→ What you will do: Using the data below, return the stretch from the line that contains "GRIN3B, NBPF10, TRPM3" through the line that contains "DNMT3A, ATRNL1, BICDL1", both included, exactly as it stands and nothing beyond it.
——
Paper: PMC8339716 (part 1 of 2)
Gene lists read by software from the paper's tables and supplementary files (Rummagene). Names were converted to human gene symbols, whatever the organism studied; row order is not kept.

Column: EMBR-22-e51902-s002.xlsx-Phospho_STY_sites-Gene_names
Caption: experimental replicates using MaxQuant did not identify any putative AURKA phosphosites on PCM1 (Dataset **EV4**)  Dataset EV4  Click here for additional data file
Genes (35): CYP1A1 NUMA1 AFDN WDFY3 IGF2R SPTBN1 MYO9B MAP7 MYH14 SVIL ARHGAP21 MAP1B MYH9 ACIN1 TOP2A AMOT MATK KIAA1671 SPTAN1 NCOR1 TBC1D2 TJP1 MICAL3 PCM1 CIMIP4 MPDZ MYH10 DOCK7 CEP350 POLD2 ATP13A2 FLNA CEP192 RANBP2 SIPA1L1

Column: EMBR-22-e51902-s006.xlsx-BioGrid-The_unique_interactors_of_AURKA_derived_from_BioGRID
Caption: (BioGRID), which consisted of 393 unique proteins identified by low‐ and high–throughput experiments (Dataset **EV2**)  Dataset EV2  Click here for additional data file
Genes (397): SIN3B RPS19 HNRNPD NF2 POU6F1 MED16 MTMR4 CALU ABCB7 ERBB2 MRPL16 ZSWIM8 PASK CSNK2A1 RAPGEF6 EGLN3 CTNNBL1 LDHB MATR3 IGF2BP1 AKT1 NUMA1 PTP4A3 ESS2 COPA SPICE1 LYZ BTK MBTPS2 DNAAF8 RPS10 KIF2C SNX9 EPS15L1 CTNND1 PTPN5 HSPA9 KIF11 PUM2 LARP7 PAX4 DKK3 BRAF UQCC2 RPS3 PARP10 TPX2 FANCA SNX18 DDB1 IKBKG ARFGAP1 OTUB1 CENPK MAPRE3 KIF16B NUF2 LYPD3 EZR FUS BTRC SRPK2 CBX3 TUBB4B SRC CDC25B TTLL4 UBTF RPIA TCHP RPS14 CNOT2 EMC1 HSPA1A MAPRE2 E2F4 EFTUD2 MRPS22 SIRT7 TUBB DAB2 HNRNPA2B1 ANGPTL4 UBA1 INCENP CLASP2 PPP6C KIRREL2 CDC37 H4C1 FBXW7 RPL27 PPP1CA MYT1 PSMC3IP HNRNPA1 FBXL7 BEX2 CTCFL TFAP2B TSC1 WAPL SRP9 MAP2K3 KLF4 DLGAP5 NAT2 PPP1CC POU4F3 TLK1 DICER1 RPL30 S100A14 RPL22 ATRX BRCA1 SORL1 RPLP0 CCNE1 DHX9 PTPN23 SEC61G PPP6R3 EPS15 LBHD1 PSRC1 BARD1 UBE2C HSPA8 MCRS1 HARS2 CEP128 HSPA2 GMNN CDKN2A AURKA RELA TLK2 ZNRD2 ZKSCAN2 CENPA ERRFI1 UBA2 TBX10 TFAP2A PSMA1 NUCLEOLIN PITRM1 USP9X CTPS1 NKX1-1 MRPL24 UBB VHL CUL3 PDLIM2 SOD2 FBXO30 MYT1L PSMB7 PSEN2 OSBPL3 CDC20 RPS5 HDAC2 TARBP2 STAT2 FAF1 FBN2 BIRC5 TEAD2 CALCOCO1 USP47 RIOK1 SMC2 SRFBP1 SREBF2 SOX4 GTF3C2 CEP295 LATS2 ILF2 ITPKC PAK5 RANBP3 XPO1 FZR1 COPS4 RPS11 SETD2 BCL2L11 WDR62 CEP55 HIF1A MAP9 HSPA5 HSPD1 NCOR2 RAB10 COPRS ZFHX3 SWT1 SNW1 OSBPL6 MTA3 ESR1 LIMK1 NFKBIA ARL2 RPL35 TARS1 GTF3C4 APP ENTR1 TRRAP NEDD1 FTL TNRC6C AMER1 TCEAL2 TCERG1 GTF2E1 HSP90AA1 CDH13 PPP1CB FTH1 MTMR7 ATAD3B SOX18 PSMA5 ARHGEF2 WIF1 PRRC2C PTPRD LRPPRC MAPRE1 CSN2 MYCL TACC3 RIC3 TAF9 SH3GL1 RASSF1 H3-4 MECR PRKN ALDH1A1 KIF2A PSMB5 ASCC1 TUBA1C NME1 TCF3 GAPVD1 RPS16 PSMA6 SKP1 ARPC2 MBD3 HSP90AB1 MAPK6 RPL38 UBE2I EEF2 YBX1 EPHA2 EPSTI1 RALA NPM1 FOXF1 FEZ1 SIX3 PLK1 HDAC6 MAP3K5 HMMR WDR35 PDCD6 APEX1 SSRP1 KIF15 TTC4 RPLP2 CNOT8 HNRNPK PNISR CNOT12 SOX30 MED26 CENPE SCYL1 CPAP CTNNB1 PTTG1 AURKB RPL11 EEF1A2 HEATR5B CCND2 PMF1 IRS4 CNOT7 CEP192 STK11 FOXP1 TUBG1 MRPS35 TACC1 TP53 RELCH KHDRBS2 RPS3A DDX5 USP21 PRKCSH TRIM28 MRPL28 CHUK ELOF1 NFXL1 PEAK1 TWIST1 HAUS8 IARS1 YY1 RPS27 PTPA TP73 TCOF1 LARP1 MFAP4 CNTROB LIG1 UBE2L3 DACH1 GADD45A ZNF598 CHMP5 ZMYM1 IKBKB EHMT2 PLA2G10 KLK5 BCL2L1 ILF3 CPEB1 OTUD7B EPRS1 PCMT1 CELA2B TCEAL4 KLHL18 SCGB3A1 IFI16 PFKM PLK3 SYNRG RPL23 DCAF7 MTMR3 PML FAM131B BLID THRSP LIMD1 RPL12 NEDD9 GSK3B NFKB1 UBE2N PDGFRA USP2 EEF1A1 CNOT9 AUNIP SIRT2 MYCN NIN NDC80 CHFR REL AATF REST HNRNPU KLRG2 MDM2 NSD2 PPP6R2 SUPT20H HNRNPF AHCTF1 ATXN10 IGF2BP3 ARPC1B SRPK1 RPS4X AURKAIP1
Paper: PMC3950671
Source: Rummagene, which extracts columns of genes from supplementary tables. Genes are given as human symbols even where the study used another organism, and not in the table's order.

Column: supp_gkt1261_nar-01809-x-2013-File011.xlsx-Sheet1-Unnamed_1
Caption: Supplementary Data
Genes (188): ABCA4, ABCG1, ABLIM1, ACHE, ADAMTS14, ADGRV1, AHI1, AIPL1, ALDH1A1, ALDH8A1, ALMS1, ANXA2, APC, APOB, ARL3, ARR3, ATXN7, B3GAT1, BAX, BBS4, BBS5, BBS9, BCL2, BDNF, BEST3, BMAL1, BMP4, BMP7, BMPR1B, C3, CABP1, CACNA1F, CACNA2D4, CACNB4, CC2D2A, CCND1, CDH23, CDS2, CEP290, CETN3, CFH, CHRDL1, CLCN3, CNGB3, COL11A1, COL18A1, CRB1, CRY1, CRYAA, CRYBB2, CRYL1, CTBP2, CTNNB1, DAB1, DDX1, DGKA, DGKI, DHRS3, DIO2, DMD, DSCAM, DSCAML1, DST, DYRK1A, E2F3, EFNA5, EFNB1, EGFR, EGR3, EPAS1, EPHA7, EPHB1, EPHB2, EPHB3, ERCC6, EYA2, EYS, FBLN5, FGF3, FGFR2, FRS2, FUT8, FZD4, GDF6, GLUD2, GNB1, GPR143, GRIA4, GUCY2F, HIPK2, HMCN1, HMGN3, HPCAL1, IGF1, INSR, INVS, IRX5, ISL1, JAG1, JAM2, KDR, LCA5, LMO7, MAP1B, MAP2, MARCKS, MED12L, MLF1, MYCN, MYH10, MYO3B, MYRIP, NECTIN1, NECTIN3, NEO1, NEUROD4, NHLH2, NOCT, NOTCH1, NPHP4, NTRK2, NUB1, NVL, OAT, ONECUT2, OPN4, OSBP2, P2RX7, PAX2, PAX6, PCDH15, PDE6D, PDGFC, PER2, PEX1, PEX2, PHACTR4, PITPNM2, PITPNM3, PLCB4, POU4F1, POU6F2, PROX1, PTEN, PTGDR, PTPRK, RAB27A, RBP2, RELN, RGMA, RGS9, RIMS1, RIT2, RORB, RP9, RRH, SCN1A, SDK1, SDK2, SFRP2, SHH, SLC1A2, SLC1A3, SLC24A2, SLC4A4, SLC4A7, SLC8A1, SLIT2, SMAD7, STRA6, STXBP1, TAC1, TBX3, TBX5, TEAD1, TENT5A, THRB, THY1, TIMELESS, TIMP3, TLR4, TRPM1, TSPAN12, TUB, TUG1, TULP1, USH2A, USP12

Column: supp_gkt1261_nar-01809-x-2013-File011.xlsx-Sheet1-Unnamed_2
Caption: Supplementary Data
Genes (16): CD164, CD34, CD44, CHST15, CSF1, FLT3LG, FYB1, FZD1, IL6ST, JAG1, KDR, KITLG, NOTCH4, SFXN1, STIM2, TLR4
——
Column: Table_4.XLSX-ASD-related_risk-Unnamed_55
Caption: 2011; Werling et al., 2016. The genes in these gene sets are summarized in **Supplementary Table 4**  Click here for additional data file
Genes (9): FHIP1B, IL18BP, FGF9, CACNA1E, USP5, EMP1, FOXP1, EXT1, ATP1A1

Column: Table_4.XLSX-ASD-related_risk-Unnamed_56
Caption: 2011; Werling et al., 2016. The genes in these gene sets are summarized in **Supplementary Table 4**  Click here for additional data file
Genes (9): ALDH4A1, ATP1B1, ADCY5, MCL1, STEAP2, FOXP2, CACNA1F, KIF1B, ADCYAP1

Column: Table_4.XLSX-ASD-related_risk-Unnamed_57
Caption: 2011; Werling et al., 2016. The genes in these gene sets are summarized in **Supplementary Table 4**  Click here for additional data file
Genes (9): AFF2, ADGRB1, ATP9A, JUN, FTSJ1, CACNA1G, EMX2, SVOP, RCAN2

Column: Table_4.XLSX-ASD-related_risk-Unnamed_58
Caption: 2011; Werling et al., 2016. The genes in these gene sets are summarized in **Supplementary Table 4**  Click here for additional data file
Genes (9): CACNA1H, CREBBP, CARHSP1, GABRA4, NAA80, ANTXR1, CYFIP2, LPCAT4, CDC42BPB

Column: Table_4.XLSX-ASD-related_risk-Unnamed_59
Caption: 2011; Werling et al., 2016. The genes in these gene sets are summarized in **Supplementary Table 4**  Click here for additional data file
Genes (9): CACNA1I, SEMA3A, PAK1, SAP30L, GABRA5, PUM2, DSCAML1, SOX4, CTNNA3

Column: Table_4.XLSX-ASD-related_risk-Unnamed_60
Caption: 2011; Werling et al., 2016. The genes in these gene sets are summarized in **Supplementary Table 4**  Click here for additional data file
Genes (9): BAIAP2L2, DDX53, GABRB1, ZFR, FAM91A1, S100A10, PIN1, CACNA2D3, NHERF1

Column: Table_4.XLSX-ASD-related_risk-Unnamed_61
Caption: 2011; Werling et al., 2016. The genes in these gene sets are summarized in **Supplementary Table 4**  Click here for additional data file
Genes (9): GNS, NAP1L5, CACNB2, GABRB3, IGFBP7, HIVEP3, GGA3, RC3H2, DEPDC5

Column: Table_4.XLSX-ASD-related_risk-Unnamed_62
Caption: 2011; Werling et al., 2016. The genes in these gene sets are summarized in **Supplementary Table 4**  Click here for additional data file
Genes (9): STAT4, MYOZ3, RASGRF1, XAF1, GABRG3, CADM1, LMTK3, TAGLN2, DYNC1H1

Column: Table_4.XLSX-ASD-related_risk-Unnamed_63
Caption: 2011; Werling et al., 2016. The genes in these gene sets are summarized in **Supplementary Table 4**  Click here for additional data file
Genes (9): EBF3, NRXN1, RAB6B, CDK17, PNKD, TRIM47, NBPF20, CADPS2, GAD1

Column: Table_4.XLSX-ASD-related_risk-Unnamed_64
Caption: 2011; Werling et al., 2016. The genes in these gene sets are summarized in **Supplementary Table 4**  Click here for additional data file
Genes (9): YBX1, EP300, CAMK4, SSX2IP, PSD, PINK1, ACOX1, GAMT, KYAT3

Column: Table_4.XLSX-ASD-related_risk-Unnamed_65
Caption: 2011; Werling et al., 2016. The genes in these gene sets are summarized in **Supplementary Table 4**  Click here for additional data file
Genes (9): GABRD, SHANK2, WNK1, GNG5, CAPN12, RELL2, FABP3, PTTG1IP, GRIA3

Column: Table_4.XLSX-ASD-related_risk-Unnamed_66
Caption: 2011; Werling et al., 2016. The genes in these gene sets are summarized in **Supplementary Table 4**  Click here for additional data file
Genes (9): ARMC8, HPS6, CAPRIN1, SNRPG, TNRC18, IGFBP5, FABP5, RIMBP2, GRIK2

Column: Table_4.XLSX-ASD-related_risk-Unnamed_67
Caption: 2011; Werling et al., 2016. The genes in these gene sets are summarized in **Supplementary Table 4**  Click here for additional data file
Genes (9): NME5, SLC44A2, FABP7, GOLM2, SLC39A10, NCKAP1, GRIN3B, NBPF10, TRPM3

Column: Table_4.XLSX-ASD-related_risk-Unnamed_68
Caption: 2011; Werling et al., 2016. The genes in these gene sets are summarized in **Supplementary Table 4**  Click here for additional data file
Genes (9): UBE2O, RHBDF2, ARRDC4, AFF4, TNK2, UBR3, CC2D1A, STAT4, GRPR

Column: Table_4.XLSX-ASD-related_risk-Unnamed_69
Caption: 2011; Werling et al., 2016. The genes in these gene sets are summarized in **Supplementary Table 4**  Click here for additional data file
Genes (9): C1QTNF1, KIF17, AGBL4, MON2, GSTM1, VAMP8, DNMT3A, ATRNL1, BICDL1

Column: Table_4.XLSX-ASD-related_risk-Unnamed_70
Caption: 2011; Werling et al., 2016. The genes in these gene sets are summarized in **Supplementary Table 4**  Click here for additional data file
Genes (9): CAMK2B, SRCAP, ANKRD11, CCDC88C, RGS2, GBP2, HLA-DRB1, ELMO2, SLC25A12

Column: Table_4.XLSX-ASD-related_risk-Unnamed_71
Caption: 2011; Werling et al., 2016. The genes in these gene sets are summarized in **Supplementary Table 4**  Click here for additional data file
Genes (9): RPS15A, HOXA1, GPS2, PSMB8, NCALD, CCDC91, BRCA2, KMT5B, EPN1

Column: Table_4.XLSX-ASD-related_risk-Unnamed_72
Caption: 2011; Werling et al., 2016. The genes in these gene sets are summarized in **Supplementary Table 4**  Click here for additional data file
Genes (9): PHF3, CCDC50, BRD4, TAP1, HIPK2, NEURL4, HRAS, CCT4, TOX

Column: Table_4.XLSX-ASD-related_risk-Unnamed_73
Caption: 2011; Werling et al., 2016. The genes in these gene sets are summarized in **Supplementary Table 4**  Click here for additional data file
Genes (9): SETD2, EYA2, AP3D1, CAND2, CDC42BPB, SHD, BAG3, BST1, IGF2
——
→ Exercise answer:
Genes (9): NME5, SLC44A2, FABP7, GOLM2, SLC39A10, NCKAP1, GRIN3B, NBPF10, TRPM3

Column: Table_4.XLSX-ASD-related_risk-Unnamed_68
Caption: 2011; Werling et al., 2016. The genes in these gene sets are summarized in **Supplementary Table 4**  Click here for additional data file
Genes (9): UBE2O, RHBDF2, ARRDC4, AFF4, TNK2, UBR3, CC2D1A, STAT4, GRPR

Column: Table_4.XLSX-ASD-related_risk-Unnamed_69
Caption: 2011; Werling et al., 2016. The genes in these gene sets are summarized in **Supplementary Table 4**  Click here for additional data file
Genes (9): C1QTNF1, KIF17, AGBL4, MON2, GSTM1, VAMP8, DNMT3A, ATRNL1, BICDL1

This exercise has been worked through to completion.